In keeping with this theme of ‘real vs. fake’ I got into a mini debate on rachelbeingchatty’s blog about what NOT to say to women. The discussion was about real diamonds vs. fake ones, and one of her other readers commented on the moral/ethical issues with real, mined diamonds and how lab created diamonds are just as pretty, chemically the same and don’t carry the heavy psychic burden of how they’re mined, but they ARE diamonds. After some back, some forth, and agreeing to disagree,I still contend that just because it walks like a duck and quacks like a duck, that doesn’t mean it IS actually a duck. For example:

ducklings

Cuteness Cubed!

Cute!

Also cuteness cubed. But, is it the same as the picture on the left?

Both pictures are FULL of stinking cuteness, but only one set of ducklings will poop in your bathtub and grow up into big ducks that will take wing every fall for warmer climates, hopefully to return in the spring ready to make more little pooping ducklings to be cute for us. I know someone is sitting there reading this and thinking, well the rubber ducks will always be cute, but I ask you to think about the last one you tossed because the paint had peeled off and it was all ooky.

Exactly.

When it comes to real or fake, especially in the realm of pets, real is preferable. You can cuddle with a stuffed kitten, but the purring warmness of a real one is irreplaceable. No kid rejoiced because Mom and Dad got him a toy puppy instead of a real Golden Retriever, unless they’re too little for a puppy in the first place.

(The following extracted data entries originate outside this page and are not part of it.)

sofe, E(Pc), Tif-IA, Tpl94D, CG32267, numb, CG11127, CG42258, CG4313, CG3594, mRpS21, l(2)k01209, Mo25, mRpS6, CG8128, mys, Not1, Mmp1-RD, CG7120, BEAF-32-RA, CG2736, mbc, CG11076, Ibf1, CG10286,
GlnRS, CG15117-RC, Xpd, sordd1, Map60, Rpp25, Gem2, CG32016-RC, Trp1-RB, CG7857, Not1-RE, Myo95E, mRpL38, Rev1, dmt, CG10366, Npc2b, Kr-h2, CG32108-RA, CG6664, CG45099, PhKgamma, CG11563, mRpL2, RFeSP,
Brr2, CG17691-RG, CG12702, SREBP, HP5, CG12617, mus301, dj-1beta, RhoGAPp190, CG9135, D19A, Mkk4, CG8861, sstn, Helz, fest, mew, Ac78C, WASp, CG33941, Muted, Zif, CG12974, UQCR-C1, Pep,
CG5828, ND-B15, mod, AIMP3, CG41099, CG15237, HIP-R, CG15025, CG17078, CG31360, CG32856, CG5162, pck, CG14864-RA, gry, Atg13, ACC, schlank, hoip, Syx6, CtsB, CkIIalpha, mldr, levy, lectin-28C,
tmod, THADA, kis, CG11008-RA, CG17625, P5CDh1, CG7878, CG11617, Vps8, InR, RpL29, CG6845, Ogg1, TAF1C-like, CG34002, und, form3, Try29F, mrj, Ythdf, CG33062, Adhr, CG14694, PAPLA1, lectin-33A,
EndoG, CG45691, Tlk, Cpsf100, Ntmt, Golgin104, Lpt, Clamp, Dsp1, CG42671, ash2, CG14408, GatC, CG14464, SA2, pod1, Actn, CG14864, Sox102F, CG32473, PRL-1, RpL26, Atg17, MED19, PIG-X,
eEF5, CG31251, Smyd4-4, dsd-RA, eIF2gamma, pths, CG3437, CG11362, CG31637, scramb1, CG3308, unc-13-4A, if, ND-B8, Septin4, Obp84a, CG34250, CG32679, gfzf, eEF1alpha1, CG43125, tweek, CG11669-RA, CG10465, Scgalpha,
CG10638, CG18815-RA, RpL23, Aldh-III, iPLA2-VIA, CG4598, gh06087, CG14610, CG30394, gdl-ORF39, CG33792, CG3552, Rpn5, mbc-RA, Hs2st, CG9902, CG5196, CG9114, pasi2, Doa, CG8814, CG10283, CG9281, Pat1, Prx6a,
ATPsynB, kcc, muskelin, CG17734-RB, CG17494-RB, BcDNA.GH02340, oxt, SCCRO3, Tomosyn, Rab30, rpk, CG31650, Bin1, CG10602, CG5726, sno, CG7646, PRAS40, DUBAI, CG12773, Non1, wde, Gale, CG1647, anon-WO0172774.138,
pps-RA, mus302, trr, CG3529, put, CG9609, bun, ZnT35C, CG18004-RA, Sym, Nedd4, CG14710, Hmu, Argk1, HDAC1, Mfe2, Argp, phol, Mvl, apt, CG7006, Jra, PIG-T, Vrp1, CG33234-RA,
CG45049, CG15142-RA, TRAM, CG3065, CG14764-RB, TTLL4B, CG14646, Arms, didum-RC, gfA-RA, exo84-RA, Rrp5, Thd1-RA, myo, CG6001, CG14613, rad-RB, Nle, nahoda, Haspin, CG31917, spn-A, nudE, Rab27, pre-mod(mdg4)-AD,
mRpL22, CG5850, Rac1, Pif1B, TTLL4A, Dpit47, CG18048, CG14321-RA, EloB, ver, CSN7, CG12772-RA, RpL35A, His4:CG31611, Rrp46, CG5567, Akap200, Pis, wol, CG11597-RA, CG13775-RA, CG33203, CG42245-RA, Su(Tpl), Moca-cyp,
Ufl1, betaggt-I, Ald1, qless, Ltn1, Kdm4B, CG11444, a6, Paip1, sti, ox, Nmdmc, RfC38, dao, CG42354, CG12241, pre-mod(mdg4)-AE, SppL, Ip259, mRpL55, Hap40, Hexim, Sys1, Rrp6, Mbs-RA,
CG18659, CG1116, CG17186, CG1416, SMC6, CG43187, Usp15-31, Grip84, Hsc20, eRF1, Pfdn1, cm, CG32706, CycG, Rbf, norpA, Dip2-RA, Cndp2, CG10348, anon-WO0172774.89, CG3038, mor, CG7950, btn-RA, neur,
CG11779-RA, CG14764, CG3040, CG43055, CG11414, fsd, eff, CG4174, stac, Sxl, brun, CG7745, Cdk12, S6KL, CG18731, ana3, CG13776, Su(var)3-7, Axn, HUWE1, CG34213-RA, CG30387-RG, CG12464, CG12054, Rca1,
Tpt, Adar, SecS, mub, lva, Socs36E, mof, Ubqn, Ntf-2r, RpS23, pre-mod(mdg4)-B, gukh, kkv-RC, CG30346, Ncoa6, Rel, Rcd-1, rempA, CG33067, Phf5a, CG10307, Mcm2, Uba2, Vha26, ghi,
l(3)04053, Galphai, pasi1, ND-39, CG17681-RA, CG32573-RA, jvl, Adk3, eIF4G1, Sap30, usp, I-2, sax, Asator, Fbxo42, BNIP3, glo, Tfb1, Arl8, bs, Sbat, Top3alpha, Tmx3, CG15528, Tim17b,
Lsm10, Vps2, MP1, CG42455, CG15465, AnxB9, gol, CG11200, AspRS, Agps, CG9915, Vti1b, CG42857, Sting, rut, PIP4K, CG6928, bam, MrgBP, Su(H), CG5822, Rbcn-3B, TBC1d7, RhoGAP54D, pre-mod(mdg4)-L,
CG16717, CtBP, ND-49, ATPsynD, mip120, REPTOR, CG2765, Nlp, RpS12, Ube3a, lectin-22C, CG15142, polo, UQCR-6.4, CG8010, CG6654, CG10057, stl, Boot, CG3764, CG11723, rdgBbeta, CG12213-RB, chb, Ir-RC,
La, CG4452, CG31064, CG11523, shn, Phk-3, Nnf1a, Tsp42Ee, RpL41, CG10802, Lap1, pre-mod(mdg4)-J, SmD3, CG9775, PpV, l(3)82Fd-RB, Stt3A, Tis11, Cyp1, CG8298, grp, mtgo, t-Grip91, Nup153, Ccz1,
CG42271, mahj, Mi-2, Socs16D-RA, Usp16-45, GC1, Glyat, MED10, CG17508-RA, Su(var)3-9, nxf4, Sirt2, SWIP, tmod-RA, Cip4, Cks30A, TAF1B, CG3407, Bap55, Gyc76C, Fdx2, CG8173, mRpS18B, DnaJ-H, CG6231,
ecd, RhoGAP19D, CG12567-RC, cl, Fib, CG15435, Polr1D, Su(dx), Nelf-E, CG31715, ATPsynepsilonL, Rpt6, pgant13, CG8031, Asx, RpS25, sowah, alphaSnap, Mul1, Nufip-RA, Sfmbt, CG7945, DIP1, Gcn5, E2f1,
Cnx99A, Dhit, CG17735-RB, bel, CG33170-RA, SmF, Naa30A, Pif1A, CG30383, Tom40, CG14860, Txl, Zip88E, CG14442, osa, Naus, CG40045, CG33187, eIF1, Hers, Rab40, RpS14b, CG17337-RA, sax-RB, CG3358,
CG9917, Cpr60D, CG14711, MED24, stwl, beta-Man, Tpst, drongo-RC, eEF1gamma, Paris, Alg2, CG33695, woc-RB, CG10979, puml, Srg3, CG13484, IPIP, Gnf1, CG11050, CG43137, Rab4-RB, galectin, CG3223, Acp62F,
CG11168-RA, CG18259, HBS1, Arfrp1, KLHL18, Sf3a2, CG16711, Nhe2, CG14244, CG15715, CG14990-RA, Aps, kis-RA, sut4, dmrt93B, Acyp2, Zdhhc8, Prosbeta6, REPTOR-BP, PGAP5, Pex14, Atx2, Rae1, RpL10Ab, HnRNP-K,
Ocrl, Mhcl, CG14220, su(w[a]), Hel89B, Mms19, Rab2, Ssl1, CG18281, RpS28a, Rrp42, Rubicon, Cpsf160, mthl2, lok, Pcyt1, homer-RB, RpS4, CG12765-RA, CG32095, HP5-RB, cmet, MESR4-RB, CG14135, CG10543,
CG9727, CG1809, Moe, Yeti, Fas1, mRpL10, Tnpo, Dyb-RC, CG32808-RA, Spec2, Rab35, MED27, drosha, pico, Prp8, galla-1, CG42832, CG7916, CG2972, CG14664-RA, Upf2, CG14712, Hrb98DE, kra, CG1074,
BtbVII, Coq2, Nmda1, CG7381, MFS17, CG17841, CG10375, CG16971, Pp1-87B, CG5986, Rpn2, eve, Sik3, CG10516, Rbsn-5, SA1, CG31169, CG31626-RB, pim, bon, CG3164, gry-RB, CG13928, Treh, CG10874,
CG7044, flfl, CG8675, CG42700, koko-RF, CG32782-RC, gammaSnap2, CG8545, CG8149, CG10914, CG12617-RA, CG46339, CG7227, CG3557, CG31673, CG33199, Qsox1, loco, CG13630, CG1309, RpS3, Liprin-alpha, Pex13, Cht8, mRpL16,
CCT5, Tmf, Adk2, Acbp1, Pka-R1, Rip11, fan, Epg5, mura, regucalcin, HIP, cpa, Ptip, Lis-1, sced, hebe, FLASH, l(3)05822, l(2)k05819, CG32243, CG12849, CG43293, retinin, Ac78C-RA, Rab4,
FucTB, CG13367, SNF4Agamma, CG14795, RpL27, Nf-YA, Cpsf73, CG11555, Hmt4-20, TP53INP, CG44286, Spt, heix, CG13177, Rnp4F, AGO1, Ccdc114, Hcf, Naa60, Nacalpha, Z600, Gapdh1, CG15891-RA, Cdc27, N,
Abcd3, Aldh-III-RI, Mcm6, Serinc, Fatp1, sicily, CG15747, EMC5, Tao, CG31875, CG3788, Mau2, Fem-1, eIF4H1, Cul4, plu, gzl, Lmpt, cdi, EMC7, SkpA, AnxB11, eIF6, CG32436, CG9839,
enok-RA, MTA1-like, RhoGEF4, CG11178, CG31381, agt, spas, slim, CG9636, Fak, ptc, CG44194, alph-RE, Wdr62, Uxs, Dis3, cnir-RA, Zmynd8, cno, Ptpmeg, Slbp, CG17838-RE, Gpdh3, udd, Gos28,
Nuak, mRF1, Etl1, Scgbeta, CG17264, Smyd5, CG12986, 4E-T, CanA-14F, Membrin, PolA1, Pvr, Hyccin, Tsp86D, x16, how, Ge-1, Ntf-2, COX4L, CG4281, RpS5a, H, CG16986, Lar, CG10809,
Upf1, CG43057-RA, MED26, UQCR-14, RpL22, Idh3b, CG2211, CG14352, CG12112, Cypl, Gdi, Unc-76, lwr, csw, CG33341, YME1L, Dhod, CG3662, CG9302, Prosbeta1, Sep4-RG, Axs, CG7706, Vha55, clu,
CG4853, Diap1, r-l, ND-23, px-RC, CG5885, gw, dpa, CG10804, SelR, CG4338, CkIalpha, pre-mod(mdg4)-C, Pask, asrij, CG13692, CG15742, CG34195, CG7484, Nufip, HemK1, snRNP-U1-70K, CG8441, Lcp9, adp,
Klp98A, GABPI, mRpL17, COX4, Rab26, Tip60, lost, scat, CG33111, geminin, CG6299, CG10854, Vps13D, Snx27, alph, CG5359, CG9300, trc, Vsx2, Sans, His3.3A, Tpc1, COX6B, mIF2, CG11590,
CG11870-RC, Pino, CG11396, Amph, Pldn, CG6583, mRpL33, Gclm, p115, Coa7, Srp54, NANS, CG5339, CG9933, MED21, chic, CG14861, Hnf4, SCAP, CG12935, Rox8, CG30105, CG17612, RpL6, E(spl)m3-HLH,
BCL7-like, NtR, CDK2AP1, CCT1, CG17666, CG14130, lush, CG31064-RE, sals, CG3663, ClpP, RpL34a, galectin-RA, CG8778, Ire1, pcx, smg, Alg9, SCAR, CG7546, eIF4A, l(3)73Ah, RpS3A, CG40045-RA, Bicra,
Dlg5, Pfdn5, Zip99C, CG14971, CG12129, Zip102B, klar, elm, CG32452-RB, Kat60, RpS14a, Trap1, raskol, sle, betaGlu, Start1, wdb, tHMG2, Rpn6, RpS15Ab, CG30427-RC, Mic26-27, Spase22-23, Raf, Pcf11-RA,
nemy, CG42788, Egfr, Sumo, CG17224, Hydr1, Prosalpha3, Mat1, Ubi-p63E, GlcAT-S, CG5653, CG45085, coro, Nhe3, Atg2, CG10874-RB, Chc, cindr, CG42512, slmb, CG13398, CG7565, Stlk, CG4332, P5cr-2,
CG31937-RA, Nup98-96, Nct, RNASEK, ND-51, Grl58a, RpS18, bic, GCS1, Spn55B, CycB, CG10438, CG6465, cg, CG10931, Fkbp39, Cap-D3, Panx, CG34039-RA, Tango2, GNBP3, CG5793, CG5214, Rcc1, PIP5K59B,
upSET, Pcf11, CG34175, eIF2alpha, RpS29, Fancm, CG7518, Pp2A-29B, ida, CG14647, MFS3, Tom7, RpL13A, CG3919, CaBP1, pck-RC, CG17508, Fur1, ari-1, Sirup, CG15256-RA, CG18190, osi, Rab32, Tbp,
msn, CG7115, CG7382, CG14322, timeout, Spred, UQCR-11, Taf10, CG4080, Dph2, SLIRP2, CG14200-RA, Trpm, SNRPG, sktl, zpg, CG8229, nonA-l, dind, CG13204, CG12547, CG8026, Mcm5, Mks1, l(2)gd1,
drongo, CG12984, mia-RA, cpx, NHP2, Arf4, caz, Gdap2, CG2225, Cortactin, Eph-RC, CG8388, CG2063, ValRS, l(3)82Fd-RQ, unc-45, CG31875-RA, 5PtaseI, Lrr47, Aduk, rgr, CG14339, ND-30, Fkbp59, msl-3,
CG2924, Fis1, Cap-RA, CG1407, RpS10b, DPCoAC, CG2656, wupA, Ype, CG1275, orb2, CG6674, botv, CG3652, Unc-115a, chn, CG9922, CG14435, CG12237, Mvd, SCCRO4, CG2611, dsd, Golgin97, CG18081,
mRpL3, CG32452, Ubc6, Lamp1, CG43329, Ccp84Ag, CG1677, Hmu-RA, Grx5, Gpdh1, katanin-60-RA, CheB93b, CG4949, MESR6, epsilonCOP, CG1271, Gs1, Usp39, Hat1, CG9459, CG10254, Cds, CG17221, Pex12, CoRest,
Atg3, Trf4-1, CG17612-RA, wcy, CG16888, CG9536, ytr, Pih1D1, mRpL47, Mmp1, CG2993, l(2)05287, Rop, Cals, viaf, Taz, mRpL2-RA, larp, Bx, trx, CG8132, blanks, rg, CG11839, beag,
CG11838-RB, CG12159, CSN6, TfIIA-S, Vha68-2, Fadd, CG33155, Zyx, CG12910, sgll, Lk6, Dpm3, BOD1, GstO1, Not3, cnn, Pi3K68D, bc10, CG32270-RA, Syx5, CG1316, CG46307, nero, CG6707, Rap1,
Idh3a, ire-1-RC, p47, bif, RpL37-1, CG32708-RA, l(3)82Fd-RN, Ae2, DCTN6-p27, CG13806, CG17734, CG42550-RA, CCT3, Atxn7, put-RA, CG1695, SMC3, Mgat2, e(y)3, feo, Pglym78, CG10845, Polr2C, CG8249, Tsp26A,
prage, Prat, CG9084, mam, nxf2, Cisd2, nAChRalpha7, BHD, Xpd-RA, unc-13-RC, cta, conv, CG11198-RA, aralar1, stx, CG11180-RA, CG12012-RA, Cubn2, sw, PDCD-5, Tace, UQCR-C2, Elba2, CG32708, Cyt-c1,
Nca, CG1662, CG17681, g, CG3163, Sfp38D, CG1943, Oga, CG14762, S, CG3651, Drat, CG3918, lin, dgt3, DIP1-RB, Sgf29, PAN2, BBS1-RA, wuc, ATPsynG, EndoGI, Rilpl, Msp300, Slip1,
Spf45, RpS15, GM130, CIAPIN1, Spp, CG8944, enok, Secp43, Cyfip, CG14408-RC, Ziz, LanB1, CG17370-RC, CG13896, Tim9a, CG11859-RA, CalpB, Usp7, Tusp, alpha-Man-IIb, ball, CG11454, Nubpl, CG43102, Maf1,
wap, Vha68-1, CG32133-RA, Ndae1, Atg14, MED23, CG32473-RB, Klp64D, MSBP, fzy, PCNA2, AP-2sigma, LSm7, BcDNA.GH06032, CG5934, sav, Git, CG16751, CCT8, mei-P26, insv, CG34231, Pp1alpha-96A, RhoU, tay,
BcDNA.GH07466, Aef1, tok, CG10565, l(2)k10201, CG5026, CG6999, CG30427, fs(1)h, p120ctn, Mio-RE, CG8405, CG14598, CG14374, drn, Pcmt, CG18004, PAN3, RpLP0-like, ppk29, CG9784, Ufd1, CG8243, Opbp, Arc42,
Rrp6-RB, Tailor, ATPsynC, shtd, CstF64, comt, Acn, Idi, CG12065, Prosbeta2R2, Nak, DMAP1, Prx6005-RA, Neb-cGP, Tg, shps, Brf, Lpin, Lkb1, Hsp22, Vps16A, Sucb-RA, Klp67A, RN-tre, sol,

In today’s day and age, you can get substitutes for just about anything. Luckily for the “conscientious” diamond buying objectors out there, there are ethically sourced diamonds available from retailers online. So, yes you can give your true love a little miracle of uniqueness that represents the eternalness of your bond while erases the deep  ‘moral’ objection that hid the sad fact that a fake diamond allowed you to cheap out.  Of course, if you and your true love think spending thousands and tens of thousands on a sparkling reminder of the miracles of God and nature – the forces that brought you both together in the first place, is a waste and you want to do something crazy like buy a house, then there are still authentic gemstone choices that are affordable and pretty. The goal is to buy real because what you feel is real. Make sense? No?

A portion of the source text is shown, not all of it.